Eliot Hodgkin, born 19 June 1905, was an English painter. Eliot began with oil painting in the late 1920s and in 1937 he started painting in tempera. Many of his best-known works are highly detailed still lifes executed either in tempera or oil.



Curwen Eliot Hodgkin was born at Purley Lodge, Purley-on-Thames, near Pangbourne, Berkshire, the only son of Charles Ernest Hodgkin and his wife, Alice Jane (née Brooke). The Hodgkins were a Quaker family and were related to Roger Fry. The scientist Thomas Hodgkin was his great-grandfather's older brother and the abstract painter Howard Hodgkin was his cousin.
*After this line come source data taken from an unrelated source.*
Fatty acid biosynthesis, elongation (module M00083, complete in this genome)
1) Acetyl-[acyl-carrier protein] + Malonyl-[acyl-carrier protein] => Acetoacetyl-[acp]. Acetyl-[acyl-carrier protein] + Malonyl-[acyl-carrier protein] <=> Acetoacetyl-[acp] + CO2 + Acyl-carrier protein (R04355, EC 2.3.1.179, 2.3.1.41). Catalysed by 3-oxoacyl-[acyl-carrier-protein] synthase I: DR92_276; 3-oxoacyl-[acyl-carrier-protein] synthase II: DR92_1832, DR92_1833, fabF (DR92_2368).
2) Acetoacetyl-[acp] <=> (3R)-3-Hydroxybutanoyl-[acyl-carrier protein]. (3R)-3-Hydroxybutanoyl-[acyl-carrier protein] + NADP+ <=> Acetoacetyl-[acp] + NADPH + H+ (R04533, EC 1.1.1.100). Catalysed by 3-oxoacyl-[acyl-carrier protein] reductase: fabG (DR92_2370), DR92_849, DR92_1594, DR92_3039, DR92_4302, DR92_1733.
3) (3R)-3-Hydroxybutanoyl-[acyl-carrier protein] <=> But-2-enoyl-[acyl-carrier protein]. (3R)-3-Hydroxybutanoyl-[acyl-carrier protein] <=> But-2-enoyl-[acyl-carrier protein] + H2O (R04428, EC 4.2.1.59). Catalysed by 3-hydroxyacyl-[acyl-carrier protein] dehydratase / trans-2-decenoyl-[acyl-carrier protein] isomerase: fabA (DR92_275); 3-hydroxyacyl-[acyl-carrier-protein] dehydratase: fabZ (DR92_1530).
4) But-2-enoyl-[acyl-carrier protein] <=> Butyryl-[acp]. Butyryl-[acp] + NAD+ <=> But-2-enoyl-[acyl-carrier protein] + NADH + H+ (R04429, EC 1.3.1.9). Catalysed by enoyl-[acyl-carrier protein] reductase I: DR92_277, DR92_2406. Alternatively: Butyryl-[acp] + NADP+ <=> But-2-enoyl-[acyl-carrier protein] + NADPH + H+ (R04430, EC 1.3.1.10). Catalysed by enoyl-[acyl-carrier protein] reductase I: DR92_277, DR92_2406.
5) Butyryl-[acp] + Malonyl-[acyl-carrier protein] => 3-Oxohexanoyl-[acp]. Butyryl-[acp] + Malonyl-[acyl-carrier protein] <=> 3-Oxohexanoyl-[acp] + CO2 + Acyl-carrier protein (R04952, EC 2.3.1.179, 2.3.1.41). Catalysed by 3-oxoacyl-[acyl-carrier-protein] synthase I: DR92_276; 3-oxoacyl-[acyl-carrier-protein] synthase II: DR92_1832, DR92_1833, fabF.
6) 3-Oxohexanoyl-[acp] <=> (3R)-3-Hydroxyhexanoyl-[acyl-carrier protein]. (3R)-3-Hydroxyhexanoyl-[acyl-carrier protein] + NADP+ <=> 3-Oxohexanoyl-[acp] + NADPH + H+ (R04953, EC 1.1.1.100). Catalysed by 3-oxoacyl-[acyl-carrier protein] reductase: fabG, DR92_849, DR92_1594, DR92_3039, DR92_4302, DR92_1733.
7) (3R)-3-Hydroxyhexanoyl-[acyl-carrier protein] <=> trans-Hex-2-enoyl-[acp]. (3R)-3-Hydroxyhexanoyl-[acyl-carrier protein] <=> trans-Hex-2-enoyl-[acp] + H2O (R04954, EC 4.2.1.59). Catalysed by 3-hydroxyacyl-[acyl-carrier protein] dehydratase / trans-2-decenoyl-[acyl-carrier protein] isomerase: fabA; 3-hydroxyacyl-[acyl-carrier-protein] dehydratase: fabZ.
8) trans-Hex-2-enoyl-[acp] <=> Hexanoyl-[acp]. Hexanoyl-[acp] + NAD+ <=> trans-Hex-2-enoyl-[acp] + NADH + H+ (R04955, EC 1.3.1.9). Catalysed by enoyl-[acyl-carrier protein] reductase I: DR92_277, DR92_2406. Alternatively: Hexanoyl-[acp] + NADP+ <=> trans-Hex-2-enoyl-[acp] + NADPH + H+ (R04956, EC 1.3.1.10). Catalysed by enoyl-[acyl-carrier protein] reductase I: DR92_277, DR92_2406.
9) Hexanoyl-[acp] + Malonyl-[acyl-carrier protein] => 3-Oxooctanoyl-[acp]. Hexanoyl-[acp] + Malonyl-[acyl-carrier protein] <=> 3-Oxooctanoyl-[acp] + CO2 + Acyl-carrier protein (R04957, EC 2.3.1.179, 2.3.1.41). Catalysed by 3-oxoacyl-[acyl-carrier-protein] synthase I: DR92_276; 3-oxoacyl-[acyl-carrier-protein] synthase II: DR92_1832, DR92_1833, fabF.
10) 3-Oxooctanoyl-[acp] <=> (3R)-3-Hydroxyoctanoyl-[acyl-carrier protein]. (3R)-3-Hydroxyoctanoyl-[acyl-carrier protein] + NADP+ <=> 3-Oxooctanoyl-[acp] + NADPH + H+ (R04536, EC 1.1.1.100). Catalysed by 3-oxoacyl-[acyl-carrier protein] reductase: fabG, DR92_849, DR92_1594, DR92_3039, DR92_4302, DR92_1733.
11) (3R)-3-Hydroxyoctanoyl-[acyl-carrier protein] <=> trans-Oct-2-enoyl-[acp]. (3R)-3-Hydroxyoctanoyl-[acyl-carrier protein] <=> trans-Oct-2-enoyl-[acp] + H2O (R04537, EC 4.2.1.59). Catalysed by 3-hydroxyacyl-[acyl-carrier protein] dehydratase / trans-2-decenoyl-[acyl-carrier protein] isomerase: fabA; 3-hydroxyacyl-[acyl-carrier-protein] dehydratase: fabZ.
12) trans-Oct-2-enoyl-[acp] <=> Octanoyl-[acp]. Octanoyl-[acp] + NAD+ <=> trans-Oct-2-enoyl-[acp] + NADH + H+ (R04958, EC 1.3.1.9). Catalysed by enoyl-[acyl-carrier protein] reductase I: DR92_277, DR92_2406. Alternatively: Octanoyl-[acp] + NADP+ <=> trans-Oct-2-enoyl-[acp] + NADPH + H+ (R04959, EC 1.3.1.10). Catalysed by enoyl-[acyl-carrier protein] reductase I: DR92_277, DR92_2406.
13) Octanoyl-[acp] + Malonyl-[acyl-carrier protein] => 3-Oxodecanoyl-[acp]. Octanoyl-[acp] + Malonyl-[acyl-carrier protein] <=> 3-Oxodecanoyl-[acp] + CO2 + Acyl-carrier protein (R04960, EC 2.3.1.179, 2.3.1.41). Catalysed by 3-oxoacyl-[acyl-carrier-protein] synthase I: DR92_276; 3-oxoacyl-[acyl-carrier-protein] synthase II: DR92_1832, DR92_1833, fabF.
14) 3-Oxodecanoyl-[acp] <=> (3R)-3-Hydroxydecanoyl-[acyl-carrier protein]. (3R)-3-Hydroxydecanoyl-[acyl-carrier protein] + NADP+ <=> 3-Oxodecanoyl-[acp] + NADPH (R04534, EC 1.1.1.100). Catalysed by 3-oxoacyl-[acyl-carrier protein] reductase: fabG, DR92_849, DR92_1594, DR92_3039, DR92_4302, DR92_1733.
15) (3R)-3-Hydroxydecanoyl-[acyl-carrier protein] <=> trans-Dec-2-enoyl-[acp]. (3R)-3-Hydroxydecanoyl-[acyl-carrier protein] <=> trans-Dec-2-enoyl-[acp] + H2O (R04535, EC 4.2.1.59). Catalysed by 3-hydroxyacyl-[acyl-carrier protein] dehydratase / trans-2-decenoyl-[acyl-carrier protein] isomerase: fabA; 3-hydroxyacyl-[acyl-carrier-protein] dehydratase: fabZ.
16) trans-Dec-2-enoyl-[acp] <=> Decanoyl-[acp]. Decanoyl-[acp] + NAD+ <=> trans-Dec-2-enoyl-[acp] + NADH + H+ (R04961, EC 1.3.1.9). Catalysed by enoyl-[acyl-carrier protein] reductase I: DR92_277, DR92_2406. Alternatively: Decanoyl-[acp] + NADP+ <=> trans-Dec-2-enoyl-[acp] + NADPH + H+ (R04962, EC 1.3.1.10). Catalysed by enoyl-[acyl-carrier protein] reductase I: DR92_277, DR92_2406.
17) Decanoyl-[acp] + Malonyl-[acyl-carrier protein] => 3-Oxododecanoyl-[acp]. Decanoyl-[acp] + Malonyl-[acyl-carrier protein] <=> 3-Oxododecanoyl-[acp] + CO2 + Acyl-carrier protein (R04963, EC 2.3.1.179, 2.3.1.41). Catalysed by 3-oxoacyl-[acyl-carrier-protein] synthase I: DR92_276; 3-oxoacyl-[acyl-carrier-protein] synthase II: DR92_1832, DR92_1833, fabF.
18) 3-Oxododecanoyl-[acp] <=> (3R)-3-Hydroxydodecanoyl-[acyl-carrier protein]. (3R)-3-Hydroxydodecanoyl-[acyl-carrier protein] + NADP+ <=> 3-Oxododecanoyl-[acp] + NADPH + H+ (R04964, EC 1.1.1.100). Catalysed by 3-oxoacyl-[acyl-carrier protein] reductase: fabG, DR92_849, DR92_1594, DR92_3039, DR92_4302, DR92_1733.
19) (3R)-3-Hydroxydodecanoyl-[acyl-carrier protein] <=> trans-Dodec-2-enoyl-[acp]. (3R)-3-Hydroxydodecanoyl-[acyl-carrier protein] <=> trans-Dodec-2-enoyl-[acp] + H2O (R04965, EC 4.2.1.59). Catalysed by 3-hydroxyacyl-[acyl-carrier protein] dehydratase / trans-2-decenoyl-[acyl-carrier protein] isomerase: fabA; 3-hydroxyacyl-[acyl-carrier-protein] dehydratase: fabZ.
20) trans-Dodec-2-enoyl-[acp] <=> Dodecanoyl-[acyl-carrier protein]. Dodecanoyl-[acyl-carrier protein] + NAD+ <=> trans-Dodec-2-enoyl-[acp] + NADH + H+ (R04724, EC 1.3.1.9). Catalysed by enoyl-[acyl-carrier protein] reductase I: DR92_277, DR92_2406. Alternatively: Dodecanoyl-[acyl-carrier protein] + NADP+ <=> trans-Dodec-2-enoyl-[acp] + NADPH + H+ (R04725, EC 1.3.1.10). Catalysed by enoyl-[acyl-carrier protein] reductase I: DR92_277, DR92_2406.
21) Dodecanoyl-[acyl-carrier protein] + Malonyl-[acyl-carrier protein] => 3-Oxotetradecanoyl-[acp]. Dodecanoyl-[acyl-carrier protein] + Malonyl-[acyl-carrier protein] <=> 3-Oxotetradecanoyl-[acp] + CO2 + Acyl-carrier protein (R04726, EC 2.3.1.179, 2.3.1.41). Catalysed by 3-oxoacyl-[acyl-carrier-protein] synthase I: DR92_276; 3-oxoacyl-[acyl-carrier-protein] synthase II: DR92_1832, DR92_1833, fabF.
22) 3-Oxotetradecanoyl-[acp] <=> (3R)-3-Hydroxytetradecanoyl-[acyl-carrier protein]. (3R)-3-Hydroxytetradecanoyl-[acyl-carrier protein] + NADP+ <=> 3-Oxotetradecanoyl-[acp] + NADPH + H+ (R04566, EC 1.1.1.100). Catalysed by 3-oxoacyl-[acyl-carrier protein] reductase: fabG, DR92_849, DR92_1594, DR92_3039, DR92_4302, DR92_1733.
23) (3R)-3-Hydroxytetradecanoyl-[acyl-carrier protein] <=> trans-Tetradec-2-enoyl-[acp]. (3R)-3-Hydroxytetradecanoyl-[acyl-carrier protein] <=> trans-Tetradec-2-enoyl-[acp] + H2O (R04568, EC 4.2.1.59). Catalysed by 3-hydroxyacyl-[acyl-carrier protein] dehydratase / trans-2-decenoyl-[acyl-carrier protein] isomerase: fabA; 3-hydroxyacyl-[acyl-carrier-protein] dehydratase: fabZ.
24) trans-Tetradec-2-enoyl-[acp] <=> Tetradecanoyl-[acp]. Tetradecanoyl-[acp] + NAD+ <=> trans-Tetradec-2-enoyl-[acp] + NADH + H+ (R04966, EC 1.3.1.9). Catalysed by enoyl-[acyl-carrier protein] reductase I: DR92_277, DR92_2406. Alternatively: Tetradecanoyl-[acp] + NADP+ <=> trans-Tetradec-2-enoyl-[acp] + NADPH + H+ (R04967, EC 1.3.1.10). Catalysed by enoyl-[acyl-carrier protein] reductase I: DR92_277, DR92_2406.
25) Tetradecanoyl-[acp] + Malonyl-[acyl-carrier protein] => 3-Oxohexadecanoyl-[acp]. Tetradecanoyl-[acp] + Malonyl-[acyl-carrier protein] <=> 3-Oxohexadecanoyl-[acp] + CO2 + Acyl-carrier protein (R04968, EC 2.3.1.179, 2.3.1.41). Catalysed by 3-oxoacyl-[acyl-carrier-protein] synthase I: DR92_276; 3-oxoacyl-[acyl-carrier-protein] synthase II: DR92_1832, DR92_1833, fabF.
26) 3-Oxohexadecanoyl-[acp] <=> (3R)-3-Hydroxypalmitoyl-[acyl-carrier protein]. (3R)-3-Hydroxypalmitoyl-[acyl-carrier protein] + NADP+ <=> 3-Oxohexadecanoyl-[acp] + NADPH + H+ (R04543, EC 1.1.1.100). Catalysed by 3-oxoacyl-[acyl-carrier protein] reductase: fabG, DR92_849, DR92_1594, DR92_3039, DR92_4302, DR92_1733.
27) (3R)-3-Hydroxypalmitoyl-[acyl-carrier protein] <=> trans-Hexadec-2-enoyl-[acp]. (3R)-3-Hydroxypalmitoyl-[acyl-carrier protein] <=> trans-Hexadec-2-enoyl-[acp] + H2O (R04544, EC 4.2.1.59). Catalysed by 3-hydroxyacyl-[acyl-carrier protein] dehydratase / trans-2-decenoyl-[acyl-carrier protein] isomerase: fabA; 3-hydroxyacyl-[acyl-carrier-protein] dehydratase: fabZ.
28) trans-Hexadec-2-enoyl-[acp] <=> Hexadecanoyl-[acp]. Hexadecanoyl-[acp] + NAD+ <=> trans-Hexadec-2-enoyl-[acp] + NADH + H+ (R04969, EC 1.3.1.9). Catalysed by enoyl-[acyl-carrier protein] reductase I: DR92_277, DR92_2406. Alternatively: Hexadecanoyl-[acp] + NADP+ <=> trans-Hexadec-2-enoyl-[acp] + NADPH + H+ (R04970, EC 1.3.1.10). Catalysed by enoyl-[acyl-carrier protein] reductase I: DR92_277, DR92_2406.
AGORA2 Prevotella buccalis DNF00985: Histidine metabolism
Organism: Prevotella buccalis DNF00985
4 reactions and 4 genes.
Reactions are grouped by the subsystem they have in other AGORA2 strains.

1. Histidase (HISD), EC 4.3.1.3
   L-histidine → Ammonium + Urocanate  (cytoplasm)
   Genes: HMPREF2140_RS07145

2. Urocanase (URCN), EC 4.2.1.49
   H2O + Urocanate → 4-Imidazolone-5-propanoate  (cytoplasm)
   Genes: HMPREF2140_RS07150

3. Imidazolonepropionase (IZPN), EC 3.5.2.7
   4-Imidazolone-5-propanoate + H2O → N-Formimidoyl-L-glutamate + H+  (cytoplasm)
   Genes: HMPREF2140_RS07140

4. Histidinol-phosphate aminotransferase (EC 2.6.1.9) (HSTPTr)
   2-Oxoglutarate + L-Histidinol phosphate ⇌ L-glutamate + 3-(Imidazol-4-yl)-2-oxopropyl phosphate  (cytoplasm)
   Genes: HMPREF2140_RS04450 and unknown gene
EPlOGLG00000012764, EPlOGLG00000012766, EPlOGLG00000012797, EPlOGLG00000012978, EPlOGLG00000013065, EPlOGLG00000013127, EPlOGLG00000013165, EPlOGLG00000013189, EPlOGLG00000013211, EPlOGLG00000013282, EPlOGLG00000013317, EPlOGLG00000013369, EPlOGLG00000013370, EPlOGLG00000013396, EPlOGLG00000013519, EPlOGLG00000013577, EPlOGLG00000013804, EPlOGLG00000013814, EPlOGLG00000013861, EPlOGLG00000013870, EPlOGLG00000013958, EPlOGLG00000014032, EPlOGLG00000014054, EPlOGLG00000014104, EPlOGLG00000014111,
EPlOGLG00000014120, EPlOGLG00000014187, EPlOGLG00000014243, EPlOGLG00000014395, EPlOGLG00000014409, EPlOGLG00000014414, EPlOGLG00000014418, EPlOGLG00000014449, EPlOGLG00000014585, EPlOGLG00000014658, EPlOGLG00000014808, EPlOGLG00000014959, EPlOGLG00000015019, EPlOGLG00000015049, EPlOGLG00000015056, EPlOGLG00000015149, EPlOGLG00000015229, EPlOGLG00000015344, EPlOGLG00000015352, EPlOGLG00000015405, EPlOGLG00000015481, EPlOGLG00000015525, EPlOGLG00000015530, EPlOGLG00000015538, EPlOGLG00000015540,
EPlOGLG00000015559, EPlOGLG00000015612, EPlOGLG00000015617, EPlOGLG00000015626, EPlOGLG00000015648, EPlOGLG00000015701, EPlOGLG00000015738, EPlOGLG00000015803, EPlOGLG00000015871, EPlOGLG00000015916, EPlOGLG00000016029, EPlOGLG00000016124, EPlOGLG00000016164, EPlOGLG00000016176, EPlOGLG00000016215, EPlOGLG00000016402, EPlOGLG00000016430, EPlOGLG00000016443, EPlOGLG00000016543, EPlOGLG00000016667, EPlOGLG00000016682, EPlOGLG00000016688, EPlOGLG00000016699, EPlOGLG00000016784, EPlOGLG00000016846,
EPlOGLG00000016874, EPlOGLG00000016905, EPlOGLG00000016906, EPlOGLG00000016907, EPlOGLG00000016934, EPlOGLG00000016959, EPlOGLG00000017027, EPlOGLG00000017257, EPlOGLG00000017275, EPlOGLG00000017301, EPlOGLG00000017381, EPlOGLG00000017392, EPlOGLG00000017425, EPlOGLG00000017484, EPlOGLG00000017537, EPlOGLG00000017583, EPlOGLG00000017618, EPlOGLG00000017630, EPlOGLG00000017635, EPlOGLG00000017718, EPlOGLG00000017765, EPlOGLG00000017785, EPlOGLG00000017810, EPlOGLG00000017837, EPlOGLG00000017890,
EPlOGLG00000017982, EPlOGLG00000017997, EPlOGLG00000018006, EPlOGLG00000018050, EPlOGLG00000018178, EPlOGLG00000018230, EPlOGLG00000018427, EPlOGLG00000018455, EPlOGLG00000018547, EPlOGLG00000018579, EPlOGLG00000018585, EPlOGLG00000018586, EPlOGLG00000018625, EPlOGLG00000018638, EPlOGLG00000018743, EPlOGLG00000018757, EPlOGLG00000018839, EPlOGLG00000018893, EPlOGLG00000018941, EPlOGLG00000018976, EPlOGLG00000019093, EPlOGLG00000019125, EPlOGLG00000019153, EPlOGLG00000019203, EPlOGLG00000019204,
EPlOGLG00000019222, EPlOGLG00000019234, EPlOGLG00000019240, EPlOGLG00000019268, EPlOGLG00000019333, EPlOGLG00000019344, EPlOGLG00000019346, EPlOGLG00000019350, EPlOGLG00000019356, EPlOGLG00000019379, EPlOGLG00000019382, EPlOGLG00000019384, EPlOGLG00000019385, EPlOGLG00000019389, EPlOGLG00000019390, EPlOGLG00000019395, EPlOGLG00000019396, EPlOGLG00000019397, EPlOGLG00000019400, EPlOGLG00000019401, EPlOGLG00000019428, EPlOGLG00000019458, EPlOGLG00000019470, EPlOGLG00000019472, EPlOGLG00000019474,
EPlOGLG00000019512, EPlOGLG00000019517, EPlOGLG00000019523, EPlOGLG00000019539, EPlOGLG00000019546, EPlOGLG00000019595, EPlOGLG00000019637, EPlOGLG00000019665, EPlOGLG00000019698, EPlOGLG00000019699, EPlOGLG00000019700, EPlOGLG00000019714, EPlOGLG00000019794, EPlOGLG00000019813, EPlOGLG00000019878, EPlOGLG00000019882, EPlOGLG00000019948, EPlOGLG00000020228, EPlOGLG00000020247, EPlOGLG00000020404, EPlOGLG00000020510, EPlOGLG00000020537, EPlOGLG00000020798, EPlOGLG00000020864, EPlOGLG00000021117,
EPlOGLG00000021216, EPlOGLG00000021288, EPlOGLG00000021295, EPlOGLG00000021435, EPlOGLG00000021546, EPlOGLG00000021611, EPlOGLG00000021636, EPlOGLG00000021651, EPlOGLG00000021735, EPlOGLG00000021774, EPlOGLG00000021986, EPlOGLG00000022011, EPlOGLG00000022061, EPlOGLG00000022163, EPlOGLG00000022173, EPlOGLG00000022195, EPlOGLG00000022203, EPlOGLG00000022208, EPlOGLG00000022234, EPlOGLG00000022372, EPlOGLG00000022406, EPlOGLG00000022445, EPlOGLG00000022460, EPlOGLG00000022482, EPlOGLG00000022485,
EPlOGLG00000022512, EPlOGLG00000022515, EPlOGLG00000022631, EPlOGLG00000022634, EPlOGLG00000022666, EPlOGLG00000022733, EPlOGLG00000022747, EPlOGLG00000022805, EPlOGLG00000022826, EPlOGLG00000022896, EPlOGLG00000022949, EPlOGLG00000022986, EPlOGLG00000023048, EPlOGLG00000023486, EPlOGLG00000023494, EPlOGLG00000023623, EPlOGLG00000023644, EPlOGLG00000023689, EPlOGLG00000023693, EPlOGLG00000023719, EPlOGLG00000023757, EPlOGLG00000023780, EPlOGLG00000023784, EPlOGLG00000023818, EPlOGLG00000023918,
EPlOGLG00000023967, EPlOGLG00000023988, EPlOGLG00000024089, EPlOGLG00000024118, EPlOGLG00000024127, EPlOGLG00000024128, EPlOGLG00000024163, EPlOGLG00000024171, EPlOGLG00000024172, EPlOGLG00000024173, EPlOGLG00000024223, EPlOGLG00000024306, EPlOGLG00000024514, EPlOGLG00000024572, EPlOGLG00000024725, EPlOGLG00000024730, EPlOGLG00000024887, EPlOGLG00000024899, EPlOGLG00000024975, EPlOGLG00000025168, EPlOGLG00000025268, EPlOGLG00000025280, EPlOGLG00000025322, EPlOGLG00000025324, EPlOGLG00000025336,
EPlOGLG00000025360, EPlOGLG00000025362, EPlOGLG00000025363, EPlOGLG00000025364, EPlOGLG00000025374, EPlOGLG00000025384, EPlOGLG00000025403, EPlOGLG00000025467, EPlOGLG00000025550, EPlOGLG00000025578, EPlOGLG00000025589, EPlOGLG00000025654, EPlOGLG00000025660, EPlOGLG00000025811, EPlOGLG00000025818, EPlOGLG00000025855, EPlOGLG00000025887, EPlOGLG00000026043, EPlOGLG00000026049, EPlOGLG00000026057, EPlOGLG00000026078, EPlOGLG00000026245, EPlOGLG00000026442, EPlOGLG00000026494, EPlOGLG00000026511,
EPlOGLG00000026719, EPlOGLG00000026726, EPlOGLG00000026729, EPlOGLG00000026735, EPlOGLG00000026739, EPlOGLG00000026846, EPlOGLG00000026893, EPlOGLG00000026987, EPlOGLG00000026991, EPlOGLG00000027015, EPlOGLG00000027020, EPlOGLG00000027274, EPlOGLG00000027309, EPlOGLG00000027344, EPlOGLG00000027496, EPlOGLG00000027571, EPlOGLG00000027634, EPlOGLG00000027705, EPlOGLG00000027714, EPlOGLG00000027751, EPlOGLG00000027784, EPlOGLG00000027812, EPlOGLG00000027830, EPlOGLG00000027903, EPlOGLG00000027946,
EPlOGLG00000028013, EPlOGLG00000028146, EPlOGLG00000028317, EPlOGLG00000028461, EPlOGLG00000028495, EPlOGLG00000028534, EPlOGLG00000028644, EPlOGLG00000028649, EPlOGLG00000028679, EPlOGLG00000028681, EPlOGLG00000028690, EPlOGLG00000028691, EPlOGLG00000028698, EPlOGLG00000028725, EPlOGLG00000028732, EPlOGLG00000028733, EPlOGLG00000028802, EPlOGLG00000028805, EPlOGLG00000028833, EPlOGLG00000028855, EPlOGLG00000028934, EPlOGLG00000028937, EPlOGLG00000028981, EPlOGLG00000028986, EPlOGLG00000029000,
EPlOGLG00000029068, EPlOGLG00000029162, EPlOGLG00000029163, EPlOGLG00000029222, EPlOGLG00000029370, EPlOGLG00000029380, EPlOGLG00000029422, EPlOGLG00000029449, EPlOGLG00000029486, EPlOGLG00000029488, EPlOGLG00000029611, EPlOGLG00000029662, EPlOGLG00000029750, EPlOGLG00000029752, EPlOGLG00000029759, EPlOGLG00000029761, EPlOGLG00000029765, EPlOGLG00000029773, EPlOGLG00000029775, EPlOGLG00000029777, EPlOGLG00000029843, EPlOGLG00000029865, EPlOGLG00000030014, EPlOGLG00000030092, EPlOGLG00000030181,
EPlOGLG00000030186, EPlOGLG00000030193, EPlOGLG00000030201, EPlOGLG00000030303, EPlOGLG00000030379, EPlOGLG00000030382, EPlOGLG00000030429, EPlOGLG00000030447, EPlOGLG00000030623, EPlOGLG00000030625, EPlOGLG00000030740, EPlOGLG00000030744, EPlOGLG00000030748, EPlOGLG00000030752, EPlOGLG00000030763, EPlOGLG00000030803, EPlOGLG00000030842, EPlOGLG00000030943, EPlOGLG00000030951, EPlOGLG00000030956, EPlOGLG00000030991, EPlOGLG00000031021, EPlOGLG00000031265, EPlOGLG00000031342, EPlOGLG00000031353,
EPlOGLG00000031381, EPlOGLG00000031396, EPlOGLG00000031414, EPlOGLG00000031504, EPlOGLG00000031536, EPlOGLG00000031539, EPlOGLG00000031553, EPlOGLG00000031556, EPlOGLG00000031584, EPlOGLG00000031651, EPlOGLG00000031703, EPlOGLG00000031704, EPlOGLG00000031734, EPlOGLG00000031758, EPlOGLG00000031777, EPlOGLG00000031810, EPlOGLG00000031948, EPlOGLG00000032032, EPlOGLG00000032052, EPlOGLG00000032187, EPlOGLG00000032188, EPlOGLG00000032192, EPlOGLG00000032202, EPlOGLG00000032207, EPlOGLG00000032208,
EPlOGLG00000032211, EPlOGLG00000032217, EPlOGLG00000032290, EPlOGLG00000032333, EPlOGLG00000032401, EPlOGLG00000032406, EPlOGLG00000032407, EPlOGLG00000032413, EPlOGLG00000032415, EPlOGLG00000032419, EPlOGLG00000032421, EPlOGLG00000032424, EPlOGLG00000032430, EPlOGLG00000032432, EPlOGLG00000032433, EPlOGLG00000032438, EPlOGLG00000032441, EPlOGLG00000032442, EPlOGLG00000032443, EPlOGLG00000032447, EPlOGLG00000032448, EPlOGLG00000032450, EPlOGLG00000032452, EPlOGLG00000032454, EPlOGLG00000032455,
EPlOGLG00000032460, EPlOGLG00000032461, EPlOGLG00000032464, EPlOGLG00000032465, EPlOGLG00000032467, EPlOGLG00000032468, EPlOGLG00000032470, EPlOGLG00000032471, EPlOGLG00000032473, EPlOGLG00000032475, EPlOGLG00000032476, EPlOGLG00000032477, EPlOGLG00000032479, EPlOGLG00000032485, EPlOGLG00000032490, EPlOGLG00000032497, EPlOGLG00000032498, EPlOGLG00000032499, EPlOGLG00000032500, EPlOGLG00000032501, EPlOGLG00000032503, EPlOGLG00000032506, EPlOGLG00000032507, EPlOGLG00000032509, EPlOGLG00000032511,
EPlOGLG00000032513, EPlOGLG00000032514, EPlOGLG00000032516, EPlOGLG00000032521, EPlOGLG00000032525, EPlOGLG00000032528, EPlOGLG00000032529, EPlOGLG00000032530, EPlOGLG00000032531, EPlOGLG00000032532, EPlOGLG00000032535, EPlOGLG00000032536, EPlOGLG00000032538, EPlOGLG00000032540, EPlOGLG00000032546, EPlOGLG00000032547, EPlOGLG00000032549, EPlOGLG00000032553, EPlOGLG00000032556, EPlOGLG00000032557, EPlOGLG00000032558, EPlOGLG00000032559, EPlOGLG00000032561, EPlOGLG00000032562, EPlOGLG00000032563,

Eliot was educated at Harrow School from 1919 to 1923. His artistic life started in London at the Byam Shaw School of Art and at the Royal Academy Schools under Francis Ernest Jackson.




Eliot Hodgkin by Douglas, 1931

In order to prepare works for an exhibition at the Basnett Gallery in Liverpool, Eliot left the Royal Academy School and with two other friends formed the Gresse Group. They shared a studio in the road of the same name in London’s Fitzrovia. After that, Eliot joined the Pandemonium Group, consisting of five artists in their third and fourth exhibitions in the late 1920s.


By the middle of the 1930s Eliot had established himself as a painter of still lifes, landscapes and murals, exhibiting regularly at the Royal Academy. His first one-man exhibition was in London at Picture Hire Ltd. in 1936. As a teacher, in 1936, Eliot worked briefly at the Westminster School of Art, and also conducted art classes for prisoners. Eliot began painting in tempera in about 1937, using a medium based on a recipe given to him by Maxwell Armfield, his friend and former teacher.


Eliot and Mimi

On 24 April 1940, Eliot married Maria Clara (Mimi) Henderson (née Franceschi), his lifetime partner. On April 1941 they had their only son, Max. Mimi had a great love for art and helped him organising and filing the records of his work.



During World War II Eliot was working in the Home Intelligence Division of the Ministry of Information. Eliot was very much attracted to the contrast between the ruins of the bombed sites in London and the vegetation growing out of them and proposed making some drawings of plants growing in London's bomb sites to War Artists Advisory Committee. Some originals were seen in March 1945, and as a result, he was offered a 35-guinea commission as part of the War Artists Scheme. Two pictures were delivered in July, and one was accepted. Eliot wrote in the R.W.S. catalogue, 1946:



"Why tempera?... Because tempera enables me most nearly to achieve the effects I am aiming at... I try to show things exactly as they are, yet with some of their mystery and poetry, and as though seen for the first time. And it seems to me that, in trying to depict 'a World in a grain of sand', perhaps the best medium is tempera, because it combines clarity and definition with a certain feeling of remoteness."




Eliot was also a writer. His books include She Closed the Door (1931), Fashion Drawing (1932), 55 Views of London (1948) and A Pictorial Gospel (1949).




In 1950 Eliot illustrated a calendar simply named 'The Months' which has become come of his most well loved works.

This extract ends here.